Especial para La Página |
Junto al Río de la Plata, en el costado oriental
de la bella ciudad de Buenos Aires, y a escasos metros de la Casa del Gobierno
Federal, hubo un viejo puerto inicialmente inaugurado a finales del siglo XIX y
abandonado como puerto funcional muy poco después. Se transformó en un lugar de enormes
depósitos abandonados y sitios baldíos por una buena parte del siglo XX, hasta
que fue “reciclado” con viviendas de lujo en pleno apogeo del llamado
“neoliberalismo” menemista (peronista) en los años 1980, y es hoy, en pleno
siglo XXI, un lugar especial. Un lugar
de lujo, verdadero atractivo para el visitante desprevenido.

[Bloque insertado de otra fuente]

Opt83333_1.gapfilled (migp11/consistency-analysis): Threonine degradation
Organism: an organism or community that the file does not name
4 reactions and 4 genes.

- L-Threonine ⇌ Acetaldehyde + Glycine in the cytosol. L-Threonine acetaldehyde-lyase (EC 4.1.2.5), encoded by peg.856.
- Acetyl-CoA + Glycine ⇌ L-2-Amino-acetoacetate + CoA in the cytosol. Succinyl-CoA:glycine C-succinyl-transferase(decarboxylating) (EC 2.3.1.29), encoded by peg.3553.
- NAD + L-Threonine ⇌ L-2-Amino-acetoacetate + NADH + H+ in the cytosol. L-Threonine:NAD+ oxidoreductase (EC 1.1.1.103), encoded by peg.3552.
- O2 + H2O + Aminoacetone → H2O2 + NH3 + 2-Oxopropanal in the cytosol. Aminoacetone:oxygen oxidoreductase(deaminating)(flavin-containing) (EC 1.4.3.21, 1.4.3.4), encoded by peg.1376.

Genes: peg.856, peg.3553, peg.3552, peg.1376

El humo, el ruido de las sirenas de los barcos,
el traqueteo de estibadores, la música de arrabal, ya no existen. Por supuesto tampoco sus habitantes de hoy son
los mismos parias, desclasados y miserables de la vida que lo habitaron por
tantos años.
Hoy es un sitio turístico, además de
emblemático. No hay visitante de Buenos
Aires que no sea llevado a admirar el “puente de las mujeres” del renombrado
arquitecto Calatrava, y a mirar de lejos la cadena de lujosos rascacielos que
se ubican hacia el este sobre el río, como si fueran un verdadero mirage,
ilusión de vida para la mayoría.Pero la mole impersonal de rascacielos al
estilo “primer mundo” no puede de ninguna manera inspirar hoy a poetas del tango
ni bohemios de la cultura. No tiene
carácter; no tiene alma. Los argentinos
que realmente aman Buenos Aires como ciudad de un carácter muy especial, mezcla
extraordinaria de culturas, argentina, europea y cosmopolita a la vez,
desprecian el Puerto Madero reciclado.
Definitivamente no es Buenos Aires.
No debería serlo. El puente de Calatrava
debería haber sido levadizo.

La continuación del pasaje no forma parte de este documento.